The security consequences of the climate change can be severe, even beyond the immediate human suffering. The failure to manage climatic distress can discredit central states and play to the advantage of non-state actors, such as jihadist and criminal groups. In Iraq, ISIS took advantage of the country’s decimated agriculture in its recruiting drives. In Mexico, with state services failing, cartels are dispensing humanitarian aid packages in areas ravaged by natural disasters to bolster recruitment and win hearts and minds. In Somalia, Al-Shabaab reportedly has seized control of watering points. Four failed rainy seasons, with a fifth likely coming later this year, has left the population at the mercy of whomever controls the dwindling water supply – though the group itself seems concerned about its own vulnerability to drought.

When it comes to human rights, climate-related violence often exacerbates a long list of abuses and violations – from those that threaten the right to life and other civil and political rights to those that interfere with socio-economic rights such as those to adequate food, water, housing, work and clothing. The burden of these harms is not spread equally. Women, as well as children, struggle to get access to basic services and protect themselves from exploitation, sexual and otherwise. Women specifically are often targeted in real and symbolic struggles between jihadists and state authorities. More generally, the Global South suffers disproportionately from climate change, and even more disproportionately from climate-related violence.

Misidentifying the causes of conflict muddies the search for solutions.

It is as vital to know where climate change is a factor in conflict as where it is not – even if, or rather precisely because, conflict drivers are complex and climate change never acts alone. Misidentifying the causes of conflict muddies the search for solutions. Just as disregarding climate change deprives policymakers of relevant knowledge, the improper attribution of deadly violence to climate change can be used to shirk responsibility for poor governance or abusive rule. In this sense, the stakes of climate science are high, and we still have far too little of it.

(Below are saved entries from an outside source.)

Valine/isoleucine biosynthesis, pyruvate => valine / 2-oxobutanoate => isoleucine (module M00019, complete in this genome):
1. Pyruvate <=> (S)-2-Acetolactate. (S)-2-Acetolactate + CO2 <=> 2 Pyruvate (R00226, EC 2.2.1.6). Catalysed by acetolactate synthase I/II/III large subunit: SMD44_03063, SMD44_04676, SMD44_06123; acetolactate synthase I/III small subunit: SMD44_06124.
2. (S)-2-Acetolactate <=> 3-Hydroxy-3-methyl-2-oxobutanoic acid (R05071, EC 1.1.1.86). Catalysed by ketol-acid reductoisomerase: ilvC (SMD44_06125).
3. 3-Hydroxy-3-methyl-2-oxobutanoic acid <=> (R)-2,3-Dihydroxy-3-methylbutanoate. (R)-2,3-Dihydroxy-3-methylbutanoate + NADP+ <=> 3-Hydroxy-3-methyl-2-oxobutanoic acid + NADPH + H+ (R04440, EC 1.1.1.86). Catalysed by ketol-acid reductoisomerase: ilvC.
- Alternative to steps 2-3: (S)-2-Acetolactate => (R)-2,3-Dihydroxy-3-methylbutanoate. (R)-2,3-Dihydroxy-3-methylbutanoate + NADP+ <=> (S)-2-Acetolactate + NADPH + H+ (R04439, EC 1.1.1.86). Catalysed by ketol-acid reductoisomerase: ilvC.
4. (R)-2,3-Dihydroxy-3-methylbutanoate <=> 3-Methyl-2-oxobutanoic acid. (R)-2,3-Dihydroxy-3-methylbutanoate <=> 3-Methyl-2-oxobutanoic acid + H2O (R04441, EC 4.2.1.9). Catalysed by dihydroxy-acid dehydratase: ilvD (SMD44_04912).
5. 3-Methyl-2-oxobutanoic acid <=> L-Valine. L-Valine + 2-Oxoglutarate <=> 3-Methyl-2-oxobutanoic acid + L-Glutamate (R01214, EC 2.6.1.42). Catalysed by branched-chain amino acid aminotransferase: SMD44_00063, SMD44_01587, SMD44_06147, SMD44_07434, SMD44_08642.
6. New starting compound: 2-Oxobutanoate <=> (S)-2-Aceto-2-hydroxybutanoate. Pyruvate + 2-Oxobutanoate <=> (S)-2-Aceto-2-hydroxybutanoate + CO2 (R08648, EC 2.2.1.6). Catalysed by acetolactate synthase I/II/III large subunit: SMD44_03063, SMD44_04676, SMD44_06123; acetolactate synthase I/III small subunit: SMD44_06124.
7. (S)-2-Aceto-2-hydroxybutanoate <=> (R)-3-Hydroxy-3-methyl-2-oxopentanoate (R05069, EC 1.1.1.86). Catalysed by ketol-acid reductoisomerase: ilvC.
8. (R)-3-Hydroxy-3-methyl-2-oxopentanoate <=> (R)-2,3-Dihydroxy-3-methylpentanoate. (R)-2,3-Dihydroxy-3-methylpentanoate + NADP+ <=> (R)-3-Hydroxy-3-methyl-2-oxopentanoate + NADPH + H+ (R05068, EC 1.1.1.86). Catalysed by ketol-acid reductoisomerase: ilvC.
9. (R)-2,3-Dihydroxy-3-methylpentanoate <=> (S)-3-Methyl-2-oxopentanoic acid. (R)-2,3-Dihydroxy-3-methylpentanoate <=> (S)-3-Methyl-2-oxopentanoic acid + H2O (R05070, EC 4.2.1.9). Catalysed by dihydroxy-acid dehydratase: ilvD.
10. (S)-3-Methyl-2-oxopentanoic acid <=> L-Isoleucine. L-Isoleucine + 2-Oxoglutarate <=> (S)-3-Methyl-2-oxopentanoic acid + L-Glutamate (R02199, EC 2.6.1.42). Catalysed by branched-chain amino acid aminotransferase: SMD44_00063, SMD44_01587, SMD44_06147, SMD44_07434, SMD44_08642.

Histidine biosynthesis, PRPP => histidine (module M00026, complete in this genome):
1. 5-Phospho-alpha-D-ribose 1-diphosphate <=> 1-(5-Phospho-D-ribosyl)-ATP. 1-(5-Phospho-D-ribosyl)-ATP + Diphosphate <=> ATP + 5-Phospho-alpha-D-ribose 1-diphosphate (R01071, EC 2.4.2.17). Catalysed by ATP phosphoribosyltransferase: hisG (SMD44_01470).
2. 1-(5-Phospho-D-ribosyl)-ATP <=> Phosphoribosyl-AMP. 1-(5-Phospho-D-ribosyl)-ATP + H2O <=> Phosphoribosyl-AMP + Diphosphate (R04035, EC 3.6.1.31). Catalysed by phosphoribosyl-ATP pyrophosphohydrolase: hisE (SMD44_01471).
3. Phosphoribosyl-AMP <=> 5-(5-Phospho-D-ribosylaminoformimino)-1-(5-phosphoribosyl)-imidazole-4-carboxamide. Phosphoribosyl-AMP + H2O <=> 5-(5-Phospho-D-ribosylaminoformimino)-1-(5-phosphoribosyl)-imidazole-4-carboxamide (R04037, EC 3.5.4.19). Catalysed by phosphoribosyl-AMP cyclohydrolase: hisI (SMD44_02242).
4. 5-(5-Phospho-D-ribosylaminoformimino)-1-(5-phosphoribosyl)-imidazole-4-carboxamide <=> N-(5'-Phospho-D-1'-ribulosylformimino)-5-amino-1-(5''-phospho-D-ribosyl)-4-imidazolecarboxamide (R04640, EC 5.3.1.16). Catalysed by phosphoribosyl isomerase A: trpF (SMD44_02249).
5. N-(5'-Phospho-D-1'-ribulosylformimino)-5-amino-1-(5''-phospho-D-ribosyl)-4-imidazolecarboxamide <=> D-erythro-1-(Imidazol-4-yl)glycerol 3-phosphate. N-(5'-Phospho-D-1'-ribulosylformimino)-5-amino-1-(5''-phospho-D-ribosyl)-4-imidazolecarboxamide + L-Glutamine <=> D-erythro-1-(Imidazol-4-yl)glycerol 3-phosphate + 1-(5'-Phosphoribosyl)-5-amino-4-imidazolecarboxamide + L-Glutamate (R04558, EC 4.3.2.10). Catalysed by imidazole glycerol-phosphate synthase subunit HisF: hisF (SMD44_02247); imidazole glycerol-phosphate synthase subunit HisH: hisH (SMD44_02250).
6. D-erythro-1-(Imidazol-4-yl)glycerol 3-phosphate <=> 3-(Imidazol-4-yl)-2-oxopropyl phosphate. D-erythro-1-(Imidazol-4-yl)glycerol 3-phosphate <=> 3-(Imidazol-4-yl)-2-oxopropyl phosphate + H2O (R03457, EC 4.2.1.19). Catalysed by imidazoleglycerol-phosphate dehydratase: SMD44_02252.
7. 3-(Imidazol-4-yl)-2-oxopropyl phosphate <=> L-Histidinol phosphate. L-Histidinol phosphate + 2-Oxoglutarate <=> 3-(Imidazol-4-yl)-2-oxopropyl phosphate + L-Glutamate (R03243, EC 2.6.1.9). Catalysed by histidinol-phosphate aminotransferase: hisC (SMD44_00658), hisC (SMD44_02008), hisC (SMD44_02253), hisC (SMD44_04270).
8. L-Histidinol phosphate <=> L-Histidinol. L-Histidinol phosphate + H2O <=> L-Histidinol + Orthophosphate (R03013, EC 3.1.3.15). Catalysed by histidinol-phosphatase: hisN (SMD44_05784).
9. L-Histidinol <=> L-Histidinal. L-Histidinol + NAD+ <=> L-Histidinal + NADH + H+ (R03012, EC 1.1.1.23). Catalysed by histidinol dehydrogenase: hisD (SMD44_02254).
10. L-Histidinal <=> L-Histidine. L-Histidinal + H2O + NAD+ <=> L-Histidine + NADH + H+ (R01163, EC 1.1.1.23). Catalysed by histidinol dehydrogenase: hisD.

Riboflavin biosynthesis, plants and bacteria, GTP => riboflavin/FMN/FAD (module M00125, complete in this genome):
1. GTP <=> 2,5-Diamino-6-(5-phospho-D-ribosylamino)pyrimidin-4(3H)-one. GTP + 4 H2O <=> Formate + 2,5-Diamino-6-(5-phospho-D-ribosylamino)pyrimidin-4(3H)-one + 2 Orthophosphate (R00425, EC 3.5.4.25). Catalysed by 3,4-dihydroxy 2-butanone 4-phosphate synthase / GTP cyclohydrolase II: ribBA (SMD44_01473).
2. 2,5-Diamino-6-(5-phospho-D-ribosylamino)pyrimidin-4(3H)-one <=> 5-Amino-6-(5'-phosphoribosylamino)uracil. 2,5-Diamino-6-(5-phospho-D-ribosylamino)pyrimidin-4(3H)-one + H2O <=> 5-Amino-6-(5'-phosphoribosylamino)uracil + Ammonia (R03459, EC 3.5.4.26). Catalysed by diaminohydroxyphosphoribosylaminopyrimidine deaminase / 5-amino-6-(5-phosphoribosylamino)uracil reductase: ribD (SMD44_01476), ribD (SMD44_p10142).
3. 5-Amino-6-(5'-phosphoribosylamino)uracil <=> 5-Amino-6-(5'-phospho-D-ribitylamino)uracil. 5-Amino-6-(5'-phospho-D-ribitylamino)uracil + NADP+ <=> 5-Amino-6-(5'-phosphoribosylamino)uracil + NADPH + H+ (R03458, EC 1.1.1.193). Catalysed by diaminohydroxyphosphoribosylaminopyrimidine deaminase / 5-amino-6-(5-phosphoribosylamino)uracil reductase: ribD.
4. 5-Amino-6-(5'-phospho-D-ribitylamino)uracil <=> 5-Amino-6-(1-D-ribitylamino)uracil. 5-Amino-6-(5'-phospho-D-ribitylamino)uracil + H2O <=> 5-Amino-6-(1-D-ribitylamino)uracil + Orthophosphate (R07280, EC 3.1.3.104). Catalysed by FMN hydrolase / 5-amino-6-(5-phospho-D-ribitylamino)uracil phosphatase: SMD44_04513.
5. New starting compound: D-Ribulose 5-phosphate <=> L-3,4-Dihydroxybutan-2-one 4-phosphate. D-Ribulose 5-phosphate <=> L-3,4-Dihydroxybutan-2-one 4-phosphate + Formate (R07281, EC 4.1.99.12). Catalysed by 3,4-dihydroxy 2-butanone 4-phosphate synthase / GTP cyclohydrolase II: ribBA.
6. 5-Amino-6-(1-D-ribitylamino)uracil + L-3,4-Dihydroxybutan-2-one 4-phosphate <=> 6,7-Dimethyl-8-(D-ribityl)lumazine. 5-Amino-6-(1-D-ribitylamino)uracil + L-3,4-Dihydroxybutan-2-one 4-phosphate <=> 6,7-Dimethyl-8-(D-ribityl)lumazine + 2 H2O + Orthophosphate (R04457, EC 2.5.1.78). Catalysed by 6,7-dimethyl-8-ribityllumazine synthase: ribH (SMD44_01472).
7. 6,7-Dimethyl-8-(D-ribityl)lumazine <=> Riboflavin. 2 6,7-Dimethyl-8-(D-ribityl)lumazine <=> Riboflavin + 5-Amino-6-(1-D-ribitylamino)uracil (R00066, EC 2.5.1.9). Catalysed by riboflavin synthase: ribE (SMD44_01475).
8. Riboflavin <=> FMN. ATP + Riboflavin <=> ADP + FMN (R00549, EC 2.7.1.26). Catalysed by riboflavin kinase / FMN adenylyltransferase: ribF (SMD44_06323).
9. FMN <=> FAD. ATP + FMN <=> Diphosphate + FAD (R00161, EC 2.7.7.2). Catalysed by riboflavin kinase / FMN adenylyltransferase: ribF.

Siroheme biosynthesis, glutamyl-tRNA => siroheme (module M00846, complete in this genome):
1. L-Glutamyl-tRNA(Glu) <=> (S)-4-Amino-5-oxopentanoate. L-Glutamyl-tRNA(Glu) + NADPH + H+ <=> (S)-4-Amino-5-oxopentanoate + tRNA(Glu) + NADP+ (R04109, EC 1.2.1.70). Catalysed by glutamyl-tRNA reductase: hemA (SMD44_04940).
2. (S)-4-Amino-5-oxopentanoate <=> 5-Aminolevulinate. 5-Aminolevulinate <=> (S)-4-Amino-5-oxopentanoate (R02272, EC 5.4.3.8). Catalysed by glutamate-1-semialdehyde 2,1-aminomutase: hemL (SMD44_04983), hemL (SMD44_08047).
3. 5-Aminolevulinate <=> Porphobilinogen. 2 5-Aminolevulinate <=> Porphobilinogen + 2 H2O (R00036, EC 4.2.1.24). Catalysed by porphobilinogen synthase: hemB (SMD44_04943).
4. Porphobilinogen <=> Hydroxymethylbilane. 4 Porphobilinogen + H2O <=> Hydroxymethylbilane + 4 Ammonia (R00084, EC 2.5.1.61). Catalysed by hydroxymethylbilane synthase: hemC (SMD44_00648), hemC (SMD44_04941).
5. Hydroxymethylbilane <=> Uroporphyrinogen III. Hydroxymethylbilane <=> Uroporphyrinogen III + H2O (R03165, EC 4.2.1.75). Catalysed by uroporphyrinogen-III synthase: hemD (SMD44_03278); uroporphyrinogen III methyltransferase / synthase: cobA-hemD (SMD44_04942).
6. Uroporphyrinogen III <=> Precorrin 2. 2 S-Adenosyl-L-methionine + Uroporphyrinogen III <=> 2 S-Adenosyl-L-homocysteine + Precorrin 2 (R03194, EC 2.1.1.107). Catalysed by uroporphyrin-III C-methyltransferase / precorrin-2 dehydrogenase / sirohydrochlorin ferrochelatase: cysG (SMD44_01601); uroporphyrinogen III methyltransferase / synthase: cobA-hemD.
7. Precorrin 2 <=> Sirohydrochlorin. Precorrin 2 + NAD+ <=> Sirohydrochlorin + NADH + H+ (R03947, EC 1.3.1.76). Catalysed by uroporphyrin-III C-methyltransferase / precorrin-2 dehydrogenase / sirohydrochlorin ferrochelatase: cysG.
8. Sirohydrochlorin <=> Siroheme. Siroheme + 2 H+ <=> Fe2+ + Sirohydrochlorin (R02864, EC 4.99.1.4). Catalysed by uroporphyrin-III C-methyltransferase / precorrin-2 dehydrogenase / sirohydrochlorin ferrochelatase: cysG.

There is a way forward. Recent improvements in forecasting, in combination with political analysis, offer the possibility that governments, international agencies and humanitarian aid groups might someday be able to intervene before violence erupts or escalates. Having a reasonable sense of where and when droughts will strike, crops will grow, rivers will overrun their banks and storms will hit have already enabled humanitarian groups to pre-position supplies, provide cash, and deploy technical support and machinery. The right kind of system could do something similar for conflict, showing where to focus preemptive dialogue and target resilience efforts.

Of course, given the existential challenge posed by the climate crisis, focusing on this type of mitigation measure may seem woefully insufficient. In a sense that is right: the world is already mired a climate crisis whose implications far outstrip our management ability. We desperately need policymakers to protect the planet at the necessary scale. But that does not absolve us of the duty to consider what we can do to save lives and protect human rights today. Developing our capacity for early intervention in climate-related violence offers one way to do so, even as we keep pushing for change at the highest and deepest levels.

Thank you. I look forward to your questions.